In a certain way, it can get you in trouble with purists. That's why for me I've been able to make the transition towards digital cinema without kicking and screaming because what I'm interested in presenting to an audience is interesting ideas, not whether it's a photochemical experience or a digital experience. Those things become important on top of that, but ultimately for me filling in all those things is serving a culture, it's not serving itself.

Guillén: Let's talk about the maverick edge of your programming and the sometimes controversial ideas upon which your programs sit. It seems as if PFA has given you free rein to pursue what you want to explore? Have you ever had any issues with conforming to the archive's institutional parameters?

Seid: Yes and no. Edith Kramer was open to just about anything. It was almost as if she didn't want to protest. She just wanted to see things happen and, if they were successful, great! If they failed, well, that happens on occasion.

Guillén: Nowadays there's, perhaps, even more commercial pressure to "succeed" at the box office, even at PFA, than there might have been in the '80s? Then there was more opportunity or license to be exploratory? Whereas now you have to think twice about choices? Failure isn't allowed to happen as often?

Seid: Kathy Geritz and I got to be very playful and raise hell because the point was that Edith did these big successful weekend series, like an Antonioni series or a Fassbinder series, and the success of those shows would give us the license to take huge risks. In a certain way, she was subsidizing us. Edith would simply support us, or simply not hinder us. I never felt discouraged by her.

Guillén: Let's give a round of applause to Edith Kramer!! Another quality of your programming that I admired was your attention to cultural and political currents informing the zeitgeist. You often expressed ideas about cultural change within film programs. Some of these ideas might have been questionably controversial but they addressed the spirit of the times head-on. It strikes me that this should be the educational role of a cinematheque in contrast to the multiplex?

Seid: I'd like to think I had a cultural vision. I actually wrote an article about it ("The New CCC") where I created this entity called the CCC, a Cultural Cinema Center, where the idea was that it was an exhibition program with cinema at the center of everything but in service to opening up a discourse with the community. That's what I was trying to do with my programming at PFA. I felt that as a non-profit organization, we weren't there just to dodge taxes; we were there to add something to the culture.

A lot of the series that I did, which may have even appeared funny at the time, at some level were there to make you aware of something. I remember when George Bush came up with his "axis of evil", I did a series called "Excess of Evil", which was all about a belief in Satan, basically. What is evil?

Guillén: [Laughs.] Coincidentally, when Bush made that comment during one of his televised speeches, that's when I turned the TV off and refused to watch it for years. I was so disgusted. To this day, I very seldom watch political speeches or even the news because of that reprehensible speech and how I felt it set America back. I eventually returned to television, but primarily for narrative serials. But after that speech, I lost my faith in television as a medium that reported truth.

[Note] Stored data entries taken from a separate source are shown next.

BF_LR (itsamit/BovineGut): Streptomycin biosynthesis
Organism: an organism or community that the file does not name
14 reactions and 20 genes.
The model file names no subsystems; reactions are grouped by the subsystem or pathway that their identifiers have in BiGG, VMH, KEGG or MetaCyc.

- Glucose-1-phosphate + TTP <=> PPi + dTDPglucose in the c0bf. dTTP:alpha-D-glucose-1-phosphate thymidylyltransferase (EC 2.7.7.24), encoded by fig|6666666.1032887.peg.2782.
- dTDPglucose => H2O + dTDP-4-oxo-6-deoxy-D-glucose in the c0bf. dTDPglucose 4,6-hydro-lyase (EC 4.2.1.46), encoded by fig|6666666.1032887.peg.3559 or fig|6666666.1032887.peg.2040 or fig|6666666.1032887.peg.2783.
- dTDP-4-oxo-6-deoxy-D-glucose <=> dTDP-4-oxo-L-rhamnose in the c0bf. dTDP-4-dehydro-6-deoxy-D-glucose 3,5-epimerase (EC 5.1.3.13), encoded by fig|6666666.1032887.peg.2780 or fig|6666666.1032887.peg.4033 or fig|6666666.1032887.peg.1851.
- dTDP-rhamnose + NADP <=> NADPH + H+ + dTDP-4-oxo-L-rhamnose in the c0bf. dTDP-6-deoxy-L-mannose:NADP+ 4-oxidoreductase (EC 1.1.1.133), encoded by fig|6666666.1032887.peg.2076 or fig|6666666.1032887.peg.2076.
- Inositol 3-phosphate + H2O => Phosphate + L-Inositol in the c0bf. 1D myo Inositol 3 phosphate phosphohydrolase (EC 3.1.3.25), encoded by fig|6666666.1032887.peg.3604.
- NAD + L-Inositol <=> 2-Inosose + NADH + H+ in the c0bf. myo-Inositol:NAD+ 2-oxidoreductase (EC 1.1.1.18), encoded by fig|6666666.1032887.peg.1836.
- ATP + D-Glucose <=> ADP + H+ + D-glucose-6-phosphate in the c0bf. ATP:D-glucose 6-phosphotransferase (EC 2.7.1.1, 2.7.1.2), encoded by fig|6666666.1032887.peg.3243.
- Glucose-1-phosphate + TTP <=> PPi + dTDPglucose in the c0lr. dTTP:alpha-D-glucose-1-phosphate thymidylyltransferase (EC 2.7.7.24), encoded by fig|6666666.1104740.peg.1668.
- dTDPglucose => H2O + dTDP-4-oxo-6-deoxy-D-glucose in the c0lr. dTDPglucose 4,6-hydro-lyase (EC 4.2.1.46), encoded by fig|6666666.1104740.peg.1384 or fig|6666666.1104740.peg.1667.
- dTDP-4-oxo-6-deoxy-D-glucose <=> dTDP-4-oxo-L-rhamnose in the c0lr. dTDP-4-dehydro-6-deoxy-D-glucose 3,5-epimerase (EC 5.1.3.13), encoded by fig|6666666.1104740.peg.1665.
- dTDP-rhamnose + NADP <=> NADPH + H+ + dTDP-4-oxo-L-rhamnose in the c0lr. dTDP-6-deoxy-L-mannose:NADP+ 4-oxidoreductase (EC 1.1.1.133), encoded by fig|6666666.1104740.peg.1666 or fig|6666666.1104740.peg.1666.
- Inositol 3-phosphate + H2O => Phosphate + L-Inositol in the c0lr. 1D myo Inositol 3 phosphate phosphohydrolase (EC 3.1.3.25), encoded by fig|6666666.1104740.peg.1827.
- Streptomycin + ATP <=> Streptomycin 6-phosphate + ADP in the c0lr. ATP:streptomycin 6-phosphotransferase (EC 2.7.1.72), encoded by fig|6666666.1104740.peg.1724 or fig|6666666.1104740.peg.1838.
- ATP + D-Glucose <=> ADP + H+ + D-glucose-6-phosphate in the c0lr. ATP:D-glucose 6-phosphotransferase (EC 2.7.1.1, 2.7.1.2), encoded by fig|6666666.1104740.peg.2203.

Seid: When were you born? [Laughs.]

Guillén: I was born early enough to watch news broadcasters like Walter Cronkite deliver the news in a fair and informative way. That's what I associated television with, responsible news reportage, along with the sitcoms and soap operas of course. But that's all changed.

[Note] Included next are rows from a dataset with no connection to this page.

221027.38 (emmamglass/ProbioticsAndWomensHealth): Biotin metabolism
Organism: Treponema putidum
3 reactions and 3 genes.
The model file names no subsystems; reactions are grouped by the subsystem or pathway that their identifiers have in BiGG, VMH, KEGG or MetaCyc.

1. Biotin:CoA ligase (AMP-forming), EC 6.2.1.11, 6.3.4.10, 6.3.4.11
   BIOT + ATP -> Biotinyl-5-AMP + PPi  (cytosol)
   Genes: wci:WS105_0555 or tpk:JO40_05230

2. Biotinyl-5'-AMP:apo-[carboxylase] ligase (AMP-forming), EC 6.3.4.10, 6.3.4.11, 6.3.4.15
   Apo-[carboxylase] + Biotinyl-5-AMP <-> Holo-[carboxylase] + AMP + 2 H+  (cytosol)
   Genes: wci:WS105_0555 or tpk:JO40_05230

3. S-Adenosyl-L-Methionine:Malonyl-Coa O-Methyltransferase, EC 2.1.1.197
   Malonyl-CoA + S-Adenosyl-L-methionine <-> Malonyl-CoA methyl ester + S-Adenosyl-homocysteine  (cytosol)
   Genes: pxv:FXF36_09030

Anyways, another programmer whose maverick edge I admire is Joel Shepard, whom the San Francisco Film Critics Circle just awarded our annual Marlon Riggs Award.

Seid: He does take risks and has been recently doing some interesting stuff, like his New Filipino Cinema series.

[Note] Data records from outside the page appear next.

One subsystem of 2702.516 (emmamglass/bacterialvaginosis_interactions), a genome-scale metabolic model of Gardnerella vaginalis: 9 reactions and 6 genes.
The model file names no subsystems; reactions are grouped by the subsystem or pathway that their identifiers have in BiGG, VMH, KEGG or MetaCyc.

reaction | equation | compartment | EC | gene rule | PMID
(R)-Pantoate:NADP+ 2-oxidoreductase | Pantoate + NADP <-> 2-Dehydropantoate + NADPH + H+ | cytosol | 1.1.1.169 | gva:HMPREF0424_1333 | -
Acetolactate Synthase | 2 Pyruvate + H+ -> ALCTT + CO2 | cytosol | 2.2.1.6 | gva:HMPREF0424_1043 | -
ATP:pantothenate 4'-phosphotransferase | Pantetheine + ATP <-> Phosphopantetheine + ADP + H+ | cytosol | 2.7.1.33, 2.7.1.34 | gva:HMPREF0424_1063 | -
Pantetheine-Phosphate Adenylyltransferase | ATP + Phosphopantetheine -> PPi + Dephospho-CoA | cytosol | 2.7.7.3 | gva:HMPREF0424_0332 | -
Dephospho-Coa Kinase | Dephospho-CoA + ATP -> ADP + CoA + H+ | cytosol | 2.7.1.24 | gva:HMPREF0424_0605 | -
ATP:pantothenate 4'-phosphotransferase | N-Pantothenoylcysteine + ATP <-> (R)-4'-Phosphopantothenoyl-L-cysteine + ADP + H+ | cytosol | 2.7.1.33 | gva:HMPREF0424_1063 | -
CoA:apo-[acyl-carrier-protein] pantetheinephosphotransferase | apo-ACP + CoA <-> Adenosine 3-5-bisphosphate + ACP | cytosol | 2.7.8.-, 2.7.8.7 | gva:HMPREF0424_1194 | -
(R)-pantetheine amidohydrolase | H2O + Pantetheine <-> Cysteamine + PAN | cytosol | 3.5.1.92 | - | -
ATP:pantothenate 4'-phosphotransferase | PAN + ATP <-> 4-phosphopantothenate + ADP + H+ | cytosol | 2.7.1.33 | gva:HMPREF0424_1063 | -

Subsystem: Pantothenate and CoA biosynthesis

Guillén: That series is great because it's speaking to a rising Asian American demographic in the Bay Area.

Seid: It's payback too. Because you know what was under Yerba Buena Center for the Arts? The Filipino community. That's where they lived. When Yerba Buena was created, they had to do their classic urban renewal and knock everything down to the ground and the Filipino community at the time lived right there and had to move.

Guillén: How fascinating! I didn't know that. I wonder if Joel knows that?

Seid: I hope he does! The success of his series is payback!

Guillén: And his "Invasion of the Cinemaniacs" was noteworthy.

Seid: Yeah, but you played with his head. You purposely picked a film you knew he could never get.

Guillén: [Laughs.] No, honestly, we thought we were going to be able to get it. Even Arturo Ripstein was excited and was going to come up from Mexico and watch it.

Seid: He was excited because he knew there was no print. [Laughs.]

Guillén: Oh, you. Returning to what I meant to ask, when should programming align to cultural and social forces rising to the surface? As a programmer, at what point do you have to compromise curatorial taste to align with how audiences are changing? For example, as you said, Edith Kramer was able to successfully mount an Antonioni series as an art film retrospective, but can that still be done today as more and more audiences lose touch with that lineage of art film from the '60s and '70s? A younger demographic might not be as interested in art film and, as with YBCA, anime might be the big thing now.

You, however, seemed to be able to keep your curatorial taste aligned to shifting spectatorial tastes. You incorporated a lot of pulp and popular culture into your programs. You validated artifacts of cinema that were otherwise branded as guilty pleasures.

Seid: Probably the largest guilty pleasure was when I did the series called "Born To Be Bad: Trash Cinema Of The Sixties And Seventies." Sometimes these movies were bad in relation to a superior director who had just stumbled completely, but often they were just intentionally bad films that had some kind of character to them.

Guillén: Were you laughing at the films?

Seid: There are lots of films that are worth laughing at and some that are worth laughing with.

Guillén: Which might be thought of as a solid example of spectatorial innervation, instances where an audience is emoting and their emotion—in league with the projection—characterizes the screening event. That can be very specific to a time and place. An audience that looked at Cruising (1980) back in the '80s is a different audience that watches Cruising today and the feeling in the room is going to be different.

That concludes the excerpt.